Name: Dr. Voraratt Champattanachai

Office address: B705A, 7th Floor, Biomedical Science Building
54 Kamphaeng Phet 6 Talat Bang Khen, Lak Si, Bangkok 10210, Thailand
Tel: +66 25530 8555 (ext. 8347 )
E-mail: Research Scientist II

Research Interests              My research has been focused on abnormal proteins associated to diseases, mainly in cancer. Cancer is a curable disease if diagnosis is made at the early stage of cancer progression and effective treatments are received in time. Available tumor markers currently used for cancer screening, however, are still not good enough due to lacking for specificity and they might be detected in some healthy people. In addition, although current treatments can inhibit or kill cancer cells at the certain point, they may have side effects against normal cells in the body. Currently, I am working mainly on two cancer research projects.

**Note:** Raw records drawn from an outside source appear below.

Secondary metabolism > terpenoids > carotenoid biosynthesis > carotenes > lycopene epsilon cyclase (LCY-e)
Solanum lycopersicum, MapMan bin assignment (MapMan store resource 539)

Identifier: 9.1.6.1.5
Parent terms: is a Secondary metabolism > terpenoids > carotenoid biosynthesis > carotenes

Genes assigned to this bin (1):
- CrtL-e-1 (lycopene epsilon-cyclase)
MapMan bin: Protein modification > targeting peptide maturation > endomembrane system > gamma secretase complex
Species: Triticum turgidum
Database: MapMan bin assignment (PLAZA 5.0)
Identifier: 18.11.1.5
Parent terms: is a Protein modification > targeting peptide maturation > endomembrane system
Child terms with annotated genes: Protein modification > targeting peptide maturation > endomembrane system > gamma secretase complex > catalytic component PS (4); Protein modification > targeting peptide maturation > endomembrane system > gamma secretase complex > component NCT (2); Protein modification > targeting peptide maturation > endomembrane system > gamma secretase complex > component PEN2 (1); Protein modification > targeting peptide maturation > endomembrane system > gamma secretase complex > component APH1 (2)

Protein modification > targeting peptide maturation > endomembrane system > gamma secretase complex > catalytic component PS (4):
TRITD4Bv1G025920 TRITD3Av1G094530 TRITD3Bv1G094580 TRITD4Av1G178230

Protein modification > targeting peptide maturation > endomembrane system > gamma secretase complex > component NCT (2):
TRITD6Av1G185690, TRITD6Bv1G174780

Protein modification > targeting peptide maturation > endomembrane system > gamma secretase complex > component PEN2 (1):
TRITD3Bv1G270100

Protein modification > targeting peptide maturation > endomembrane system > gamma secretase complex > component APH1 (2):
TRITD3Av1G275480, TRITD3Bv1G272180
# Nucleotide excision repair - Providencia rettgeri
KEGG pathway prg03420
Organism: Providencia rettgeri (Prokaryotes > Bacteria > Enterobacteria > Providencia)
Class: Genetic Information Processing > Replication and repair

Genes
* mfd (RB151_025400): Transcription-repair-coupling factor [K03723; EC 5.6.2.4]
* uvrA (RB151_005420): UvrABC system protein A [K03701]
* uvrB (RB151_011670): UvrABC system protein B [K03702]
* uvrC (RB151_018300): UvrABC system protein C [K03703]
* uvrD (RB151_041900): DNA helicase II [K03657; EC 5.6.2.4]
* polA (RB151_003560): DNA polymerase I [K02335; EC 2.7.7.7]
* ligB (RB151_003190): DNA ligase B [K01972; EC 6.5.1.2]
* ligA (RB151_027660): DNA ligase [K01972; EC 6.5.1.2]
Organism: Escherichia coli
Category: Metabolite Pathway / Metabolic
Propagated by homology from SMP0290494

Description
The salDE operon in Acinetobacter sp. strain ADP1 plays a critical role in the catabolism of ethyl salicylate, enabling the bacterium to utilize this aromatic ester as a carbon source. The operon is induced by the presence of ethyl salicylate through the action of the Arer protein, an aromatic-responsive transcriptional regulator. When ethyl salicylate is present in the environment, it binds to Arer, causing a conformational change that allows Arer to activate the transcription of the salDE operon. The operon encodes two key proteins: SalD, a transporter responsible for the uptake of ethyl salicylate into the cell, and SalE, an esterase that hydrolyzes ethyl salicylate into salicylate and ethanol. The salicylate produced by SalE serves as a critical inducer for the salAR operon, which encodes enzymes that further metabolize salicylate into catechol and ultimately feeding into the TCA cycle for energy production. Thus, the salDE operon acts as a crucial link between the transport and initial breakdown of ethyl salicylate and the activation of downstream metabolic pathways, enabling the bacterium to efficiently degrade and utilize this aromatic compound. The regulatory role of Arer ensures that the operon is expressed only when ethyl salicylate is available, optimizing the cell's metabolic response to environmental conditions.

Proteins
RpoA

Genes in the diagram
D9F05_08565, rpoA, rpoZ, D9F05_19850, secY, secE, secG, D9F05_18655, salD

Compounds and other labels in the diagram
Ethanol; Ethyl salicylate; Promoter; Salicylic acid; Water

Pathway: Catabolism of salicylate esters (SalDE Operon activation) (SMP0540408)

My first project is to search novel cancer biomarker. This research aims to seek abnormal proteins as well as proteins with post-translational modifications (PTMs) in cancer. Abnormality of PTMs including phosphorylation, glycosylation, and O-GlcNAcylation is one of most important characteristics of cancer hallmarks and they play vital roles in tumor aggressiveness and drug resistances. Finding these abnormal proteins can be applied not only as tumor biomarkers but also as potential targets for cancer treatment. Currently, I am using an advance technology of proteomics-base mass spectrometry, in collaboration with our colleagues, to identify and quantify these abnormal proteins in breast and colorectal cancer, in particular cancer tissues, cell lines, and liquid specimens i.e. plasma and exosomes obtained from patients with cancer.

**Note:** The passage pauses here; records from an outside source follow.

# Biotin metabolism - Flavobacterium agricola
KEGG pathway fag00780
Organism: Flavobacterium agricola (Prokaryotes > Bacteria > Bacteroidota > Flavobacterium)
Only part of this genome's gene assignments is listed here.
Class: Metabolism > Metabolism of cofactors and vitamins

[Pimeloyl-ACP biosynthesis, BioC-BioH pathway, malonyl-ACP => pimeloyl-ACP (module M00572, partly present)]
Step 1: Malonyl-[acyl-carrier protein] => Malonyl-[acp] methyl ester. Reaction R09543. No gene of this genome is placed on this step.
Step 2: Malonyl-[acp] methyl ester => 3-Ketoglutaryl-[acp] methyl ester. Malonyl-[acp] methyl ester + Malonyl-[acyl-carrier protein] <=> 3-Ketoglutaryl-[acp] methyl ester + CO2 + Acyl-carrier protein (R10115, EC 2.3.1.41). Catalysed by 3-oxoacyl-[acyl-carrier-protein] synthase I: K5I29_10925, K5I29_11005.
Step 3: 3-Ketoglutaryl-[acp] methyl ester => 3-Hydroxyglutaryl-[acp] methyl ester. 3-Ketoglutaryl-[acp] methyl ester + NADPH + H+ <=> 3-Hydroxyglutaryl-[acp] methyl ester + NADP+ (R10116, EC 1.1.1.100). Catalysed by 3-oxoacyl-[acyl-carrier protein] reductase: fabG (K5I29_03695), fabG (K5I29_11010).
Step 4: 3-Hydroxyglutaryl-[acp] methyl ester => Enoylglutaryl-[acp] methyl ester. 3-Hydroxyglutaryl-[acp] methyl ester <=> Enoylglutaryl-[acp] methyl ester + H2O (R10117, EC 4.2.1.59). Catalysed by 3-hydroxyacyl-[acyl-carrier-protein] dehydratase: K5I29_10875.
Step 5: Enoylglutaryl-[acp] methyl ester => Glutaryl-[acp] methyl ester. Reaction R10118. No gene of this genome is placed on this step.
Step 6: Glutaryl-[acp] methyl ester => 3-Ketopimeloyl-[acp] methyl ester. Glutaryl-[acp] methyl ester + Malonyl-[acyl-carrier protein] <=> 3-Ketopimeloyl-[acp] methyl ester + CO2 + Acyl-carrier protein (R10119, EC 2.3.1.41). Catalysed by 3-oxoacyl-[acyl-carrier-protein] synthase I: K5I29_10925, K5I29_11005.
Step 7: 3-Ketopimeloyl-[acp] methyl ester => 3-Hydroxypimeloyl-[acp] methyl ester. 3-Ketopimeloyl-[acp] methyl ester + NADPH + H+ <=> 3-Hydroxypimeloyl-[acp] methyl ester + NADP+ (R10120, EC 1.1.1.100). Catalysed by 3-oxoacyl-[acyl-carrier protein] reductase: fabG.
Step 8: 3-Hydroxypimeloyl-[acp] methyl ester => Enoylpimeloyl-[acp] methyl ester. 3-Hydroxypimeloyl-[acp] methyl ester <=> Enoylpimeloyl-[acp] methyl ester + H2O (R10121, EC 4.2.1.59). Catalysed by 3-hydroxyacyl-[acyl-carrier-protein] dehydratase: K5I29_10875.
Step 9: Enoylpimeloyl-[acp] methyl ester => Pimeloyl-[acyl-carrier protein] methyl ester. Reaction R10122. No gene of this genome is placed on this step.
Step 10: Pimeloyl-[acyl-carrier protein] methyl ester => Pimeloyl-[acyl-carrier protein]. Reaction R09725. No gene of this genome is placed on this step.

[Further reactions]
  Biotin => Biotinyl-5'-AMP. ATP + Biotin <=> Diphosphate + Biotinyl-5'-AMP (R01074, EC 6.3.4.15). Catalysed by BirA family transcriptional regulator, biotin operon repressor / biotin---[acetyl-CoA-carboxylase] ligase: K5I29_02605.
  Biotinyl-5'-AMP => Holo-[carboxylase]. Biotinyl-5'-AMP + Apo-[carboxylase] <=> AMP + Holo-[carboxylase] (R05145, EC 6.3.4.15). Catalysed by BirA family transcriptional regulator, biotin operon repressor / biotin---[acetyl-CoA-carboxylase] ligase: K5I29_02605.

Another cancer project is to investigate the immune-checkpoint proteins for cancer therapeutics. Some cancer cells have partner proteins that bind to the checkpoint of native immune cells such as macrophages and cytotoxic T cells, inhibiting their functions. Immunotherapy drugs block this binding. We just explored the potential use of inhibitors of CD47/SIRPa and PD-L1/PL-1. Our preliminary results indicate that some breast cancer sub-types showed a good response for these inhibitory effects. In the future, I am planning to test of cancer cells and blood obtained from patients with breast cancer which may apply as an option in personalized medicine for those patients.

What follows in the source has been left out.